RTL Input Instructions
RTL input instructions are instruction sequences used as inputs when fuzz-testing hardware designs at the register-transfer level (RTL), such as CPU cores. In RTL fuzzing, these instruction inputs are generated and executed against a hardware model to expose hardware bugs before deployment.[1]
Overview
Hardware bugs differ from software bugs in that they must be detected before a chip is deployed, since post-deployment fixes can be difficult or impossible.[1] RTL fuzzing is one approach to this problem: it generates instruction inputs for RTL-level CPU designs and observes whether the resulting behavior indicates coverage growth, mismatches, exceptions, or other signs of design errors.
A key practical issue is the length of RTL input instructions. Prior CPU fuzzing approaches have been reported to produce instruction inputs whose length keeps growing, and longer inputs can become ineffective for fuzzing.[1] Long instruction sequences may reduce fuzzing efficiency because they take more time to execute and can dilute the impact of useful mutations.
Role in RTL Fuzzing
In CPU RTL fuzzing, input instructions act as the test stimuli applied to the hardware design.

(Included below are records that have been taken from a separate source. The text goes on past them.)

Energy Production and Conversion in an organism or community that the file does not name
Subsystem of SRR9205694.asm1 (Gibbons-Lab/2021_microbiome_course_data), a genome-scale metabolic model of an organism or community that the file does not name. It holds 3 reactions and 3 genes.
The model file names no subsystems; reactions are grouped by the subsystem or pathway that their identifiers have in BiGG, VMH, KEGG or MetaCyc.

reaction | equation | compartment | EC | gene rule | PMID
Acetyl-CoA synthetase | Acetate + ATP + Coenzyme A → Acetyl-CoA + AMP + Diphosphate | cytosol | - | k141_19_50 | -
Phosphofructokinase (s7p) | ATP + Sedoheptulose 7-phosphate → ADP + Sedoheptulose 1,7-bisphosphate + H+ | cytosol | - | k141_19_105 | -
Succinate dehydrogenase dehydrogenase (menaquinone 8 as acceptor) | Flavin adenine dinucleotide oxidized + 2 H+ + Menaquinone 7 + Succinate → Flavin adenine dinucleotide reduced + Fumarate + Menaquinol 7 | cytosol | - | k141_19_118 | -
CDP-6-deoxy-D-gulose biosynthesis in an organism or community that the file does not name
Subsystem of C_symbiosum (DriesClose/Validation-PaRMMoSaHN), a genome-scale metabolic model of an organism or community that the file does not name. It holds 7 reactions and 4 genes.

reaction | equation | compartment | EC | gene rule | PMID
rxn00702_c0: CTP:alpha-D-glucose-1-phosphate cytidylyltransferase | Glucose-1-phosphate + CTP ⇌ PPi + CDP-glucose | cytosol | 2.7.7.33 | NOEMGP_16890 | -
rxn01750_c0: CDPglucose 4,6-hydro-lyase | CDP-glucose → H2O + CDP-4-dehydro-6-deoxy-D-glucose | cytosol | 4.2.1.45 | NOEMGP_16895 | -
rxn00704_c0: alpha-D-Glucose 1-phosphate 1,6-phosphomutase | Glucose-1-phosphate ⇌ D-glucose-6-phosphate | cytosol | 5.4.2.2, 2.7.5.1 | NOEMGP_11010 | -
rxn00778_c0: D-Ribose 1,5-phosphomutase | Ribose 1-phosphate ⇌ ribose-5-phosphate | cytosol | 5.4.2.7, 2.7.5.6 | NOEMGP_05600 or NOEMGP_11010 | -
rxn02379_c0: alpha-D-Hexose 1-phosphate 1,6-phosphomutase | alpha-D-Hexose 1-phosphate ⇌ alpha-D-Hexose 6-phosphate | cytosol | 5.4.2.2, 2.7.5.1 | NOEMGP_11010 | -
rxn12204_c0: alpha-D-glucose 1,6-phosphomutase | Glucose-1-phosphate ⇌ beta-D-Glucose 6-phosphate | cytosol | 5.4.2.2, 2.7.5.1 | NOEMGP_11010 | -
rxn15115_c0: D-Ribose 1,5-phosphomutase | Ribose 1-phosphate ⇌ alpha-D-Ribose 5-phosphate | cytosol | 5.4.2.7, 2.7.5.6 | NOEMGP_05600 or NOEMGP_11010 | -

Genes: NOEMGP_16890, NOEMGP_11010, NOEMGP_05600, NOEMGP_16895
AGORA2 Bacillus cereus HuB2 9: Purine synthesis
Organism: Bacillus cereus HuB2 9
11 reactions and 14 genes.

1. adenylsuccinate lyase, EC 4.3.2.2
   N6-(1,2-Dicarboxyethyl)-AMP ⇌ AMP + Fumarate  (cytosol)
   Genes: (WP_000610752.1 or IGI_RS25360) or (IGI_RS25360 or WP_000610752.1)

2. adenylosuccinate lyase, EC 4.3.2.2
   (S)-2-[5-Amino-1-(5-phospho-D-ribosyl)imidazole-4-carboxamido]succinate ⇌ 5-Amino-1-(5-Phospho-D-ribosyl)imidazole-4-carboxamide + Fumarate  (cytosol)
   Genes: (IGI_RS25360 or WP_000610752.1) or (IGI_RS25360 or WP_000610752.1)

3. Phosphoribosylaminoimidazolecarboxamide Formyltransferase, EC 2.1.2.3
   10-Formyltetrahydrofolate + 5-Amino-1-(5-Phospho-D-ribosyl)imidazole-4-carboxamide ⇌ 5-Formamido-1-(5-phospho-D-ribosyl)imidazole-4-carboxamide + 5,6,7,8-Tetrahydrofolate  (cytosol)
   Genes: 1053209.3.5114_12.peg

4. IMP Cyclohydrolase, EC 2.1.2.3, 3.5.4.10
   H2O + IMP ⇌ 5-Formamido-1-(5-phospho-D-ribosyl)imidazole-4-carboxamide  (cytosol)
   Genes: 1053209.3.5114_12.peg

5. Glutamine Phosphoribosyldiphosphate Amidotransferase, EC 2.4.2.14
   L-glutamine + H2O + 5-Phospho-alpha-D-ribose 1-diphosphate → L-glutamate + Diphosphate + 5-Phospho-beta-D-ribosylamine  (cytosol)
   Genes: 1053209.3.5118.peg

6. phosphoribosylglycinamide synthetase, EC 6.3.4.13
   ATP + Glycine + 5-Phospho-beta-D-ribosylamine → ADP + N1-(5-Phospho-D-ribosyl)glycinamide + H+ + phosphate  (cytosol)
   Genes: 1053209.3.5113.peg

7. phosphoribosylglycinamide formyltransferase, irreversible, EC 2.1.2.2
   10-Formyltetrahydrofolate + N1-(5-Phospho-D-ribosyl)glycinamide → N2-Formyl-N1-(5-phospho-D-ribosyl)glycinamide + H+ + 5,6,7,8-Tetrahydrofolate  (cytosol)
   Genes: 1053209.3.5115_3.peg

8. Phosphoribosylformylglycinamidine Synthase, EC 6.3.5.3
   ATP + N2-Formyl-N1-(5-phospho-D-ribosyl)glycinamide + L-glutamine + H2O → ADP + 2-(Formamido)-N1-(5-phospho-D-ribosyl)acetamidine + L-glutamate + H+ + phosphate  (cytosol)
   Genes: 1053209.3.5119_5.peg or 1053209.3.5120_6.peg or 1053209.3.5121_7.peg

9. phosphoribosylaminoimidazole synthase, EC 6.3.3.1
   ATP + 2-(Formamido)-N1-(5-phospho-D-ribosyl)acetamidine → ADP + 5-amino-1-(5-phospho-D-ribosyl)imidazole + 2 H+ + phosphate  (cytosol)
   Genes: 1053209.3.5116_8.peg

10. Phosphoribosylaminoimidazole carboxylase, EC 4.1.1.21
   5-amino-1-(5-phospho-D-ribosyl)imidazole + ATP + Bicarbonate → 5-amino-1-(5-phospho-D-ribosyl)imidazole-4-carboxylate + ADP + H+ + phosphate  (cytosol)
   Genes: 1053209.3.5124_9.peg or 1053209.3.5125_22.peg

11. phosphoribosylaminoimidazolesuccinocarboxamide synthase, EC 6.3.2.6
   5-amino-1-(5-phospho-D-ribosyl)imidazole-4-carboxylate + L-aspartate + ATP → (S)-2-[5-Amino-1-(5-phospho-D-ribosyl)imidazole-4-carboxamido]succinate + ADP + H+ + phosphate  (cytosol)
   Genes: 1053209.3.5122_10.peg or 1053209.3.5356_10.peg
Citrobacter_freundii_UCI_32_SEED_model (linsalrob/Genotype-Phenotype-Modeling): Galactose metabolism
Organism: Citrobacter freundii UCI 32
10 reactions and 11 genes.
The model file names no subsystems; reactions are grouped by the subsystem or pathway that their identifiers have in BiGG, VMH, KEGG or MetaCyc.

1. Galactitol-1-phosphate:NAD oxidoreductase (rxn03856_c0), EC 1.1.1.251
   Galactitol 1-phosphate + NAD <-> H+ + D-Tagatose 6-phosphate + NADH  (cytosol_0)
   Genes: kb|g.212103.CDS.2924

2. ATP:D-tagatose-6-phosphate 1-phosphotransferase (rxn02314_c0), EC 2.7.1.145
   ATP + D-Tagatose 6-phosphate <-> ADP + D-Tagatose 1,6-biphosphate  (cytosol_0)
   Genes: kb|g.212103.CDS.4096 or (unknown gene and kb|g.212103.CDS.2387)

3. D-Tagatose 1,6-bisphosphate triosephosphate lyase (rxn00787_c0), EC 4.1.2.40
   D-Tagatose 1,6-biphosphate <-> Glyceraldehyde3-phosphate + Glycerone-phosphate  (cytosol_0)
   Genes: kb|g.212103.CDS.3103 or kb|g.212103.CDS.3933 or kb|g.212103.CDS.4603

4. UDPglucose 4-epimerase (rxn00214_c0), EC 5.1.3.2
   UDP-glucose <-> UDP-galactose  (cytosol_0)
   Genes: kb|g.212103.CDS.3525 or kb|g.212103.CDS.1223

5. UTP:alpha-D-hexose-1-phosphate uridylyltransferase (rxn00355_c0), EC 2.7.7.10
   D-Galactose 1-phosphate + UTP <-> UDP-galactose + PPi  (cytosol_0)
   Genes: kb|g.212103.CDS.942

6. rxn03838 (rxn03838_c0), EC 3.2.1.22
   Manninotriose + H2O -> Melibiose + Galactose  (cytosol_0)
   Genes: kb|g.212103.CDS.861

7. ATP:D-galactose 1-phosphotransferase (rxn00808_c0), EC 2.7.1.6
   ATP + Galactose <-> D-Galactose 1-phosphate + ADP  (cytosol_0)
   Genes: kb|g.212103.CDS.1670

8. alpha-D-Glucoside glucohydrolase (rxn00817_c0), EC 3.2.1.22
   H2O + Melibiose <-> D-Glucose + Galactose  (cytosol_0)
   Genes: kb|g.212103.CDS.861

9. a-galactosidase (stachyose) (rxn02596_c0), EC 3.2.1.22
   H2O + Stachyose -> Melitose + Galactose  (cytosol_0)
   Genes: kb|g.212103.CDS.861

10. Raffinose galactohydrolase (rxn00818_c0), EC 3.2.1.22
   H2O + Melitose -> Sucrose + Galactose  (cytosol_0)
   Genes: kb|g.212103.CDS.861

Genes: kb|g.212103.CDS.2924, kb|g.212103.CDS.942, kb|g.212103.CDS.1670, kb|g.212103.CDS.4096, kb|g.212103.CDS.2387, kb|g.212103.CDS.861, kb|g.212103.CDS.3525, kb|g.212103.CDS.1223, kb|g.212103.CDS.3103, kb|g.212103.CDS.3933, kb|g.212103.CDS.4603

The quality of these inputs affects:
- Coverage: how much of the CPU design state or logic is exercised.
- Mismatch detection: whether the fuzzer exposes behavioral inconsistencies.
- Execution speed: shorter or more efficient inputs can increase the number of tests executed over time.
- Realism: inputs may need to model realistic CPU behavior, including interruptions and exceptions.[1]
Problems with Long RTL Inputs
The INSTILLER work identifies input growth as a disadvantage of previous CPU fuzzing approaches. According to the authors, “the length of RTL input instructions keeps growing,” and such longer inputs are ineffective for fuzzing.[1]
This creates several engineering problems:
- Reduced efficiency — longer inputs require more simulation time.
- Lower fuzzing productivity — time spent executing redundant instructions could otherwise be used for additional test cases.
- Difficulty in mutation — large inputs may contain irrelevant instructions, making useful mutations harder to discover.
- Less effective bug triggering — overly long instruction streams may obscure the minimal conditions needed to expose a bug.
Instruction Distillation
Instruction distillation is the process of shortening RTL input instruction sequences while preserving or improving their usefulness for fuzzing. The INSTILLER system, short for Instruction Distiller, was proposed as an RTL fuzzer that distills input instructions using a variant of ant colony optimization called VACO.[1]
The goal of this distillation is to keep inputs short and efficient. In the reported experiments, INSTILLER generated input instructions that were 79.3% shorter than those produced by DiFuzzRTL.[1] The shorter inputs also contributed to a reported 6.7% average increase in execution speed.[1]
Interruptions and Exceptions
Realistic RTL input instruction generation may need to include CPU interruptions and exceptions. The INSTILLER paper states that related work could not simulate realistic interruptions well during fuzzing, and that INSTILLER addresses this by inserting interruptions and exceptions when generating inputs.[1]
This is important because many CPU bugs may only appear under realistic control-flow disruptions, privileged events, or exception-handling paths.
Seed Selection and Mutation
INSTILLER also introduces hardware-based seed selection and mutation strategies to improve fuzzing performance.[1] In fuzzing terminology:
- A seed is an initial input or instruction sequence used as a starting point.
- Mutation modifies seeds to generate new test inputs.
- Hardware-aware strategies use information from the target CPU design or its behavior to guide which inputs should be retained and how they should be changed.
Reported Results
In experiments against real-world target CPU cores, INSTILLER was compared with prior state-of-the-art RTL fuzzing work, including DiFuzzRTL. The reported results include:[1]
| Metric | Reported INSTILLER Result |
|---|---|
| Coverage improvement over DiFuzzRTL | 29.4% more coverage |
| Mismatch detection improvement | 17.0% more mismatches |
| Input length reduction | 79.3% shorter input instructions |
| Execution speed increase | 6.7% average increase |
These results suggest that reducing RTL input instruction length can improve both fuzzing efficiency and bug-detection effectiveness.
See Also
- RTL fuzzing
- CPU fuzzing
- Hardware verification
- Ant colony optimization
- Seed selection
- Mutation-based fuzzing
References
[1]: Gen Zhang, Pengfei Wang, Tai Yue, Danjun Liu, Yubei Guo, and Kai Lu, “INSTILLER: Towards Efficient and Realistic RTL Fuzzing,” arXiv:2401.15967 [cs.CR], 2024. DOI: 10.48550/arXiv.2401.15967.